One subsystem of Generated by homology with MetaCyc database (JunGeng/Microbiota-D3), a genome-scale metabolic model of Bacteroides caccae: 10 reactions and 11 genes.

reaction | equation | compartment | EC | gene rule | PMID
fructose-bisphosphate aldolase;fructose-1,6-bisphosphate aldolase;D-fructose-1,6-bisphosphate D-glyceraldehyde-3-phosphate-lyase (glycerone-phosphate-forming);fructose bisphosphate aldolase;D-fructose 1,6-bisphosphate aldolase | beta-D-fructose 1,6-bisphosphate <-> glycerone phosphate + D-glyceraldehyde 3-phosphate | system | 4.1.2.13 | WP_005678472.1 | -
triose phosphate isomerase;D-glyceraldehyde-3-phosphate aldose-ketose-isomerase;triosephosphate isomerase;triose-phosphate isomerase | D-glyceraldehyde 3-phosphate <-> glycerone phosphate | system | 5.3.1.1 | WP_005677049.1 | -
glyceraldehyde-3-phosphate dehydrogenase;NAD-dependent glyceraldehyde-3-phosphate dehydrogenase;NAD+-dependent glyceraldehyde-3-phosphate dehydrogenase;glyceraldehyde 3-phosphate dehydrogenase | D-glyceraldehyde 3-phosphate + NAD+ + phosphate <-> 3-phospho-D-glyceroyl-phosphate + NADH + H+ | system | 1.2.1.12 | WP_005677376.1 | -
phosphoglycerate kinase;3-phosphoglycerate kinase | ATP + 3-phospho-D-glycerate <-> ADP + 3-phospho-D-glyceroyl-phosphate | system | 2.7.2.3 | WP_005678423.1 | -
2,3-bisphosphoglycerate-independent phosphoglycerate mutase;2,3-bisphosphoglycerate-dependent phosphoglycerate mutase;cofactor-independent phosphoglycerate mutase | 2-phospho-D-glycerate <-> 3-phospho-D-glycerate | system | 5.4.2.12 | WP_005677100.1 or WP_005679249.1 | -
enolase;phosphoglycerate enolase;phosphopyruvate hydratase | 2-phospho-D-glycerate <-> phosphoenolpyruvate + H2O | system | 4.2.1.11 | WP_005677550.1 | -
phosphohexose isomerase;phosphoglucose isomerase;glucose-6-phosphate isomerase;Glucose-6-phosphate isomerase;glucose 6-phosphate isomerase | D-glucose-6-phosphate <-> beta-D-fructofuranose 6-phosphate | system | 5.3.1.9 | WP_005678812.1 | -
malate dehydrogenase (oxaloacetate-decarboxylating) (NADP+) | (S)-malate + NADP+ -> CO2 + NADPH + pyruvate | system | 1.1.1.40 | WP_005679528.1 | -
malate dehydrogenase;malate dehydrogenase (NAD-linked);malate dehydrogenase (NAD) | (S)-malate + NAD+ <-> NADH + oxaloacetate + H+ | system | 1.1.1.37 | WP_005679185.1 | -
phosphoenolpyruvate carboxykinase (ATP) | ATP + oxaloacetate -> ADP + CO2 + phosphoenolpyruvate | system | 4.1.1.49 | WP_005675310.1 | -

Subsystem: gluconeogenesis I
One subsystem of . (ModelSEED/MicrobiomeNotebooks), a genome-scale metabolic model of Roseburia intestinalis: 11 reactions and 9 genes.
The model file names no subsystems; reactions are grouped by the subsystem or pathway that their identifiers have in BiGG, VMH, KEGG or MetaCyc.

- NADP + 5-Methyltetrahydrofolate <-> NADPH + H+ + 5-10-Methylenetetrahydrofolate in the cytosol. 5-methyltetrahydrofolate:NADP+ oxidoreductase (EC 1.5.1.20), encoded by GGDGDE_07755.
- NADP + 5-10-Methylenetetrahydrofolate <-> NADPH + 5-10-Methenyltetrahydrofolate in the cytosol. 5,10-methylenetetrahydrofolate:NADP+ oxidoreductase (EC 1.5.1.5), encoded by GGDGDE_05515.
- H2O + 5-10-Methenyltetrahydrofolate <-> H+ + 10-Formyltetrahydrofolate in the cytosol. 5,10-Methenyltetrahydrofolate 5-hydrolase(decyclizing) (EC 3.5.4.9), encoded by GGDGDE_05515.
- NH3 + 5-10-Methenyltetrahydrofolate -> 2 H+ + 5-Formiminotetrahydrofolate in the cytosol. 5-Formiminotetrahydrofolate ammonia-lyase (cyclizing) (EC 4.3.1.4), encoded by GGDGDE_05520.
- 2 H+ + Tetrahydrofolate + N-Formyl-GAR <-> H2O + 5-10-Methenyltetrahydrofolate + GAR in the cytosol. rxn03005 (EC 2.1.2.2), encoded by GGDGDE_00165 or GGDGDE_05310.
- H2O + 5-10-Methenyltetrahydrofolate <-> H+ + 5-Formyltetrahydrofolate in the cytosol. S-Aminomethyldihydrolipoylprotein:(6S)-tetrahydrofolate aminomethyltransferase (ammonia-forming) (EC 2.1.2.10), encoded by GGDGDE_04520.
- ATP + 5-Formyltetrahydrofolate -> ADP + Phosphate + 5-10-Methenyltetrahydrofolate in the cytosol. 5-Formyltetrahydrofolate cyclo-ligase (ADP-forming) (EC 6.3.3.2), encoded by GGDGDE_09095.
- NAD + 5-Methyltetrahydrofolate <-> NADH + H+ + 5-10-Methylenetetrahydrofolate in the cytosol. 5-methyltetrahydrofolate:NAD+ oxidoreductase (EC 1.5.1.20), encoded by GGDGDE_07755.
- ATP + Formate + Tetrahydrofolate -> ADP + Phosphate + 10-Formyltetrahydrofolate in the cytosol. Formate:tetrahydrofolate ligase (ADP-forming) (EC 6.3.4.3), encoded by GGDGDE_09865.
- NADP + Tetrahydrofolate <-> NADPH + H+ + Dihydrofolate in the cytosol. 5,6,7,8-Tetrahydrofolate:NADP+ oxidoreductase (EC 1.5.1.3), encoded by GGDGDE_04705.
- NADP + Dihydrofolate <-> NADPH + H+ + Folate in the cytosol. Dihydrofolate:NADP+ oxidoreductase (EC 1.5.1.3), encoded by GGDGDE_04705.

Subsystem: One carbon pool by folate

◆ ASSIGNED TASK ◆
Exact copies of the lines from the one containing "- NADP + 5-10-Methylenetetrahydrofolate" through the final line of the records are all the answer should hold.

◆ COMPLETED EXERCISE ◆
- NADP + 5-10-Methylenetetrahydrofolate <-> NADPH + 5-10-Methenyltetrahydrofolate in the cytosol. 5,10-methylenetetrahydrofolate:NADP+ oxidoreductase (EC 1.5.1.5), encoded by GGDGDE_05515.
- H2O + 5-10-Methenyltetrahydrofolate <-> H+ + 10-Formyltetrahydrofolate in the cytosol. 5,10-Methenyltetrahydrofolate 5-hydrolase(decyclizing) (EC 3.5.4.9), encoded by GGDGDE_05515.
- NH3 + 5-10-Methenyltetrahydrofolate -> 2 H+ + 5-Formiminotetrahydrofolate in the cytosol. 5-Formiminotetrahydrofolate ammonia-lyase (cyclizing) (EC 4.3.1.4), encoded by GGDGDE_05520.
- 2 H+ + Tetrahydrofolate + N-Formyl-GAR <-> H2O + 5-10-Methenyltetrahydrofolate + GAR in the cytosol. rxn03005 (EC 2.1.2.2), encoded by GGDGDE_00165 or GGDGDE_05310.
- H2O + 5-10-Methenyltetrahydrofolate <-> H+ + 5-Formyltetrahydrofolate in the cytosol. S-Aminomethyldihydrolipoylprotein:(6S)-tetrahydrofolate aminomethyltransferase (ammonia-forming) (EC 2.1.2.10), encoded by GGDGDE_04520.
- ATP + 5-Formyltetrahydrofolate -> ADP + Phosphate + 5-10-Methenyltetrahydrofolate in the cytosol. 5-Formyltetrahydrofolate cyclo-ligase (ADP-forming) (EC 6.3.3.2), encoded by GGDGDE_09095.
- NAD + 5-Methyltetrahydrofolate <-> NADH + H+ + 5-10-Methylenetetrahydrofolate in the cytosol. 5-methyltetrahydrofolate:NAD+ oxidoreductase (EC 1.5.1.20), encoded by GGDGDE_07755.
- ATP + Formate + Tetrahydrofolate -> ADP + Phosphate + 10-Formyltetrahydrofolate in the cytosol. Formate:tetrahydrofolate ligase (ADP-forming) (EC 6.3.4.3), encoded by GGDGDE_09865.
- NADP + Tetrahydrofolate <-> NADPH + H+ + Dihydrofolate in the cytosol. 5,6,7,8-Tetrahydrofolate:NADP+ oxidoreductase (EC 1.5.1.3), encoded by GGDGDE_04705.
- NADP + Dihydrofolate <-> NADPH + H+ + Folate in the cytosol. Dihydrofolate:NADP+ oxidoreductase (EC 1.5.1.3), encoded by GGDGDE_04705.

Subsystem: One carbon pool by folate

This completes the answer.